It authorizes an association captive, RRG, or industrial insured captive formed as a stock or mutual corporation to convert to, or merge with and into, a reciprocal insurer. The transaction must provide a fair and equitable plan (1) for purchasing, retiring, or extinguishing stockholders' or members' and policyholders' interests and (2) that provides rights and remedies for dissenting stockholders, members, and policyholders.

The commissioner must approve articles of merger or a conversion plan if he finds the transaction promotes the general good of the state. To make this finding, the commissioner must consider (1) each incorporator's character, reputation, financial standing, and purposes; (2) each officer's and director's character, reputation, financial responsibility, insurance experience, and business qualifications; and (3) other things he deems advisable.


Under the act, a reciprocal insurer's advisory committee is equivalent to a stock or mutual insurer's board of directors. Its subscribers are equivalent to a mutual insurer's policyholders.

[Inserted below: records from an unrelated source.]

GO term: transcription by RNA polymerase I
Species: Saccharomyces cerevisiae S288C
Database: Gene Ontology annotations
Description: The synthesis of RNA from a DNA template by RNA polymerase I (RNAP I), originating at an RNAP I promoter.
Identifier: GO:0006360
Synonyms: transcription from Pol I promoter; transcription from RNA polymerase I promoter
Parent terms: is a DNA-templated transcription
Child terms with annotated genes: transcription initiation at RNA polymerase I promoter (22); transcription elongation by RNA polymerase I (18); termination of RNA polymerase I transcription (18); nucleolar large rRNA transcription by RNA polymerase I (36)
Aspect: biological process
Evidence codes: IBA biological aspect of ancestor; IDA direct assay; IEA electronic annotation; IGI genetic interaction; IMP mutant phenotype; IPI physical interaction

Genes annotated directly (22):
- RPB10 (DNA-directed RNA polymerase core subunit RPB10): involved in, IGI with RPA43 PMID:10085073; IGI with RDN37-1 PMID:10085073; IMP PMID:10085073; IDA PMID:24153184; 2 more
- GTR1 (Rag GTPase GTR1): involved in, IMP PMID:15937128; IPI with RPC19 PMID:15937128
- RPB5 (DNA-directed RNA polymerase core subunit RPB5): involved in, IMP PMID:17179178; IDA PMID:24153184; IDA PMID:9837969
- RPB8 (DNA-directed RNA polymerase core subunit RPB8): involved in, IPI with RPA190 PMID:11486042; IDA PMID:24153184; IDA PMID:9837969
- RPA49 (DNA-directed RNA polymerase I subunit RPA49): involved in, IDA PMID:24153184; IDA PMID:9837969
- RPA43 (DNA-directed RNA polymerase I subunit RPA43): involved in, IDA PMID:24153184; IDA PMID:9837969
- RRN7 (Rrn7p): involved in, IEA
- RPA14 (DNA-directed RNA polymerase I subunit RPA14): involved in, IDA PMID:24153184; IDA PMID:9837969
- KIN28 (TFIIH complex serine/threonine-protein kinase subunit KIN28): involved in, IMP PMID:12015980
- RRN3 (rDNA-binding RNA polymerase I transcriptional factor): involved in, IEA
- RPA34 (DNA-directed RNA polymerase I subunit RPA34): involved in, IDA PMID:24153184; IEA
- RPA12 (DNA-directed RNA polymerase I core subunit RPA12): involved in, IDA PMID:24153184; IDA PMID:9837969
- RPA190 (DNA-directed RNA polymerase I core subunit RPA190): involved in, IDA PMID:24153184; IDA PMID:9837969
- CTR9 (Ctr9p): involved in, IGI with RPA49 PMID:20299458
- RPA135 (DNA-directed RNA polymerase I core subunit RPA135): involved in, IDA PMID:24153184; IDA PMID:9837969
- PAF1 (Paf1p): involved in, IGI with RPA49 PMID:20299458; IMP PMID:20299458
- RRN10 (Rrn10p): involved in, IEA
- TFB1 (TFIIH/NER complex subunit TFB1): involved in, IMP PMID:12015980
- RPC19 (DNA-directed RNA polymerase core subunit RPC19): involved in, IDA PMID:24153184; IDA PMID:9837969
- RPO26 (DNA-directed RNA polymerase core subunit RPO26): involved in, IDA PMID:24153184; IDA PMID:9837969; IBA
- RPC40 (DNA-directed RNA polymerase core subunit RPC40): involved in, IDA PMID:24153184; IDA PMID:9837969
- RPC10 (DNA-directed RNA polymerase core subunit RPC10): involved in, IMP PMID:10531351; IDA PMID:24153184; IDA PMID:9837969

Further genes annotated to more specific terms (26):
- RRN9 (Rrn9p)
- CKA1 (casein kinase 2 catalytic subunit CKA1)
- CDC73 (Cdc73p)
- ISW1 (chromatin-remodeling ATPase ISW1)
- NSI1 (Nsi1p)
- RRN5 (Rrn5p)
- RRN6 (Rrn6p)
- GRC3 (polynucleotide 5'-hydroxyl-kinase)
- SPT15 (TATA-binding protein)
- TOR1 (phosphatidylinositol kinase-related protein kinase TOR1)
- CKA2 (casein kinase 2 catalytic subunit CKA2)
- DST1 (transcription elongation factor DST1)
- RRP7 (Rrp7p)
- TRI1 (Tri1p)
- HHF1 (histone H4)
- IFH1 (Ifh1p)
- UTP22 (rRNA-processing protein UTP22)
- CKB1 (casein kinase 2 regulatory subunit CKB1)
- MOT1 (DNA-binding ATPase)
- RRN11 (Rrn11p)
- CHD1 (chromatin-remodeling ATPase CHD1)
- CKB2 (casein kinase 2 regulatory subunit CKB2)
- HHF2 (histone H4)
- HHT1 (histone H3)
- HHT2 (histone H3)
- UAF30 (Uaf30p)
Organism: Caenorhabditis elegans
Source: Gene Ontology annotations
Aspect: biological process
Evidence codes: IEA electronic annotation; IMP mutant phenotype

Genes annotated directly (7):
- alx-1 (Apoptosis-linked gene 2-interacting protein X 1): involved in, IMP PMID:16236769
- cima-1 (Major facilitator superfamily (MFS) profile domain-containing protein): involved in, IMP (has input egl-15) PMID:23870123
- rpn-1 (26S proteasome non-ATPase regulatory subunit 2): involved in, IEA
- rpn-2 (26S proteasome non-ATPase regulatory subunit 1): involved in, IEA
- rpn-3 (26S proteasome non-ATPase regulatory subunit 3): involved in, IEA
- sur-2 (Mediator of RNA polymerase II transcription subunit 23): involved in, IMP PMID:16236769
- wwp-1 (E3 ubiquitin-protein ligase wwp-1): involved in, IMP PMID:16236769

Further genes annotated to more specific terms (54):
psme-3, zyg-11, timp-1, nipi-3, mpk-1, K09C6.2, mbk-2, fzr-1, F59E12.6, kin-19, gei-17, ctsa-4.1, cdc-48.1, cdk-1, ubxn-2, kin-20, ubxn-1, acs-19, ubh-4, C28A5.6, atx-3, bed-2, eor-1, R06F6.8, sma-6,
Y59C2A.2, K09C6.8, gskl-1, ufd-2, lin-23, cdc-7, pry-1, let-23, usp-14, daf-2, daf-16, swah-1, ctsa-3.1, R08E3.3, ctsa-4.2, ZC13.1, gsk-3, C44H4.6, wdr-20, cri-2, K09C6.7, fzy-1, cni-1, sft-4, sma-4,
hecd-1, Y54G2A.18, F46H5.2, ubxn-3

GO term: regulation of protein catabolic process
Any process that modulates the frequency, rate or extent of the chemical reactions and pathways resulting in the breakdown of a protein by the destruction of the native, active configuration, with or without the hydrolysis of peptide bonds.
Identifier: GO:0042176
Synonyms: regulation of cellular protein breakdown; regulation of cellular protein catabolic process; regulation of cellular protein catabolism; regulation of cellular protein degradation; regulation of protein breakdown; regulation of protein catabolism
Parent terms: is a regulation of catabolic process; is a regulation of protein metabolic process
Regulates: regulates protein catabolic process
Child terms with annotated genes: negative regulation of protein catabolic process (13); positive regulation of protein catabolic process (40); regulation of membrane protein ectodomain proteolysis (2); regulation of proteasomal protein catabolic process (38); regulation of chaperone-mediated autophagy (3); regulation of ubiquitin-dependent protein catabolic process (33)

If the advisory committee does not have a president or secretary, its officers with equivalent duties are the president and secretary.

The commissioner can permit the formation of, without surplus, a captive organized as a reciprocal insurer, into which an existing captive can merge, except there can be only one authorized surviving insurer.

The act allows an alien insurer (chartered outside the United States) to be party to a merger, subject to the insurance laws applying to mergers of domestic and foreign insurers. (A foreign insurer is organized under the laws of another U. S. state or territory. ) In this instance, the alien insurer is treated as the foreign insurer.

If the commissioner approves the merger, the surviving insurer must give the articles of merger to the secretary of the state.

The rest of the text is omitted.